Marker May Predict Immunotherapy Benefit in High-Risk Neuroblastoma

April 8, 2017
Amy K. Erbe, PhD
Amy K. Erbe, PhD

This video examines how a specific combination of KIR/KIR-ligand genotypes in high-risk neuroblastoma patients may be predictive of outcomes when adding dinutuximab to isotretinoin.

In this video, Amy K. Erbe, PhD, of the University of Wisconsin, discusses a new study that found that a specific combination of KIR/KIR-ligand genotypes in high-risk neuroblastoma patients may be predictive of outcomes when adding dinutuximab to isotretinoin treatment.

Previous data from a phase III clinical trial involving 226 high-risk neuroblastoma patients showed that isotretinoin plus the immunotherapy regimen of dinutuximab, sargramostim, and aldesleukin significantly improved event-free and overall survival vs isotretinoin alone. The trial led to the approval of this dinutuximab regimen by the US Food and Drug Administration.
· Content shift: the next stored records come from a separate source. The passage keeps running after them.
Benzoin
Homo sapiens, Enrichr library LINCS L1000 Chem Pert Consensus Sigs

Set type: genes differentially expressed after treatment with a drug or compound
Resource: https://maayanlab.cloud/sigcom-lincs/#/Download

Up-regulated or higher (250):
CORO2B, CCNB2, CCN5, QPRT, DEFA5, IFITM3, FADS3, IL13RA2, TSPAN8, PHTF2, ARHGEF40, AMACR, C1QB, MAP3K5, LCN2, CKS2, INPP5A, DPEP1, ID3, BIRC5, MYB, CBFA2T3, SCG5, ITGB1BP1, SLC1A3,
PDGFC, HMGB3, ENC1, TSPAN4, BST1, FKBP5, TMEM131L, NUSAP1, F3, ARID5B, TESC, CTBP2, PENK, PRR16, GPER1, KANK2, PRSS3, SLC22A4, CTSG, CENPU, SGK1, LTBP1, EPHB2, HBD, ALOX5,
CREB1, AMDHD2, DLGAP5, STAB1, DUT, TRAPPC3, COL2A1, NR3C1, CPA3, PCDH9, LRBA, GLUL, SERPINI1, SIRPA, TM2D3, SMAD1, TPSAB1, ZNF217, FGFR2, TBCB, LTBP2, CDH2, SMARCA4, PTPRE, CD320,
PTTG1, JCHAIN, RHOBTB1, PDZD8, KIF1B, SFTPC, SFTPA2, GGH, ADI1, COMP, TSPAN5, WT1, UBE2C, TYMS, MT3, HSPA6, POLR2I, TST, CETN2, SPARC, PCNA, HMMR, SPAG4, G3BP1, TUBA1A,
ITGBL1, C1QA, DNALI1, EIF5, YKT6, RACGAP1, POLD2, DENND2D, IKZF1, SYBU, DKK4, IGFBP2, RNASE2, KIF11, TMEM97, RPS6KA2, MECOM, FUT8, RRM2, GATM, RGS13, BACE2, NUPR1, MMP9, CD81,
PCCA, REG1A, ALCAM, SFTPB, SCAND1, TARP, NETO2, TMEM106C, GINS1, SOX11, NADK, IRS2, AAMDC, FUCA1, GINS2, PTGER4, IFITM2, TPST2, BMP2, S100A9, GNA15, EFEMP1, MAP3K8, DYRK3, EPB41L4B,
MAP7, ADRB2, DHCR24, PXDN, PFKM, ITGB3BP, NOTCH1, AGPAT5, HMGB2, LYZ, HMGCS1, ASPM, PLA2G2A, PPIH, SERPING1, ELN, DEFA6, MEIS1, DACH1, RSBN1, SSBP2, ADCY7, REG3A, F13A1, TNNT1,
RGS5, TDP1, YBX3, CYB5A, MSLN, MPO, NF2, PTHLH, NFATC4, GPNMB, ACTR2, AUTS2, ERG, DMBT1, PAK1, ZWINT, LOXL1, IDH2, CEMIP, FDPS, RUBCNL, IFT74, CSTA, XPO1, PCLAF,
MFAP1, SLCO4C1, YPEL1, MGAM, MCUB, AURKA, RAB32, RNASE1, GCNT1, FNBP1L, PSTPIP2, POLE2, TCF4, CEACAM6, DPYSL2, INPP4B, MCM6, ACD, LEF1, SNX3, ADA, ACE2, DEPP1, EMX2, CCNA2,
CDKN3, TPSB2, TMEM176A, SQLE, MT1E, FABP6, NFE2, CYP4B1, GPRC5A, NREP, FBXL7, DNTT, PEX11A, LYL1, GCA, RRS1, LMO2, RNF43, MLF1, BIK, S100A8, PPM1H, ANXA3, TCN1, METRN

Down-regulated or lower (245):
A2M, ABCA5, ABCA8, ABCG2, ABHD4, ACTG2, ADCY1, ADGRE5, ADM, ADPGK, AHSG, AIM2, AKAP1, AKR1B10, AKR1C2, AKR1C3, ALDH1A2, ALX1, AMIGO2, ANO1, ANXA10, AOPEP, APOA2, APOB, AQP3,
ATF3, AZGP1, BAG2, BBX, BCAS1, BCHE, BCL2A1, BCL3, BHLHE41, BST2, C2CD5, CASP10, CAST, CCDC86, CCR7, CD96, CDC20, CDKN1A, CDKN2A, CEACAM1, CEBPB, CES1, CHN1, CHRDL1, CLCA4,
CLEC2B, CLGN, CNTNAP2, COCH, COL4A5, COL6A1, COL6A2, COL7A1, COLEC12, CPM, CRIP1, CSRP2, CTSS, CTTN, CXCL13, CXCL8, CYB5R2, CYP26A1, CYP27A1, DCT, DIPK1A, DSP, DUSP5, DUSP6, EEF1A2,
EHD3, EIF5A, EPHA3, FABP4, FGB, FKBP11, FLNA, FN1, G0S2, GABARAPL1, GABRP, GAS2, GATA3, GCNT3, GDF3, GIMAP4, GLA, GLDC, GNG11, GOLGA8A, GPATCH8, GPC4, GPM6B, GPX2, GSDME,
HERC5, HERC6, HILPDA, HLA-A, HLA-B, HLA-F, HLF, HMG20B, HMGA1, HNRNPL, HPGD, IFI44, IFI44L, IFI6, IGF1, IGFBP4, IGHMBP2, IGSF1, IL2RB, IL6ST, INSIG1, ISCU, ITGB7, ITPR3, JUND,
KCNAB1, KIF13B, KLHL21, KLK11, KRT14, KRT17, KRT18, KYNU, LAMB1, LAMP3, LPAR6, LRRC1, LY6D, LY6E, LY75, MAGEA12, MAGEA3, MAGEA6, MAGED2, MAPK13, MAPKAPK2, MCOLN1, MDFIC, MEF2C, MFSD12,
MGST3, MIA, MICALL1, MINK1, MPDZ, MPPED2, MREG, MRPS2, MX1, MX2, MXI1, NAP1L2, NEFH, NELL2, NID1, NPEPL1, NPIPA1, NPY1R, NR1H2, NRIP1, NRN1, NT5E, OAS1, OAS2, PARP4,
PBX1, PEG3, PERP, PFN2, PIEZO2, PIR, PLAC8, PLCL1, PLLP, PLS3, POLR1D, PPFIBP2, PPP1R17, PROM1, PRPF4, PTCH1, PTN, PYCARD, RBM34, RBP4, RCBTB1, RSAD2, RSL1D1, SCD5, SCPEP1,
SELL, SERPINB4, SERPINB9, SFRP1, SINHCAF, SLAMF7, SLC16A6, SLC2A3, SLC7A7, SMARCA1, SNAP25, SOWAHC, SOX10, ST18, ST3GAL1, SYNM, SYT1, TBL1X, TBX3, TCEAL2, TF, TFAP2C, TFF1, TFF3, TFPI,
TFPI2, TGFB1, TGM2, THAP11, TMEM268, TMEM35A, TNFAIP2, TP63, TPBG, TRIM29, TRPS1, TUBB2B, TXN, UGDH, VAMP1, VCL, VSNL1, WFDC1, WIF1, ZNF586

Not all patients respond to the treatment, however. The researchers studied 174 patients from the trial where sufficient DNA had been collected and assessed whether certain genotypes are predictive of response. They found that patients with the KIR2DL2/HLA-C1 and KIR3DL1/HLA-Bw4 genotypes had improved outcomes with the immunotherapy regimen. But in those who did not have these specific genotypes, the overall survival was no different between the two treatment arms.

Erbe noted that the findings still need to be validated before clinical decisions can be made for patients with high-risk neuroblastoma based on the KIR/KIR-ligand genotype.

The results were presented at the 2017 American Association for Cancer Researcher (AACR) Annual Meeting, held April 1–5 in Washington, DC.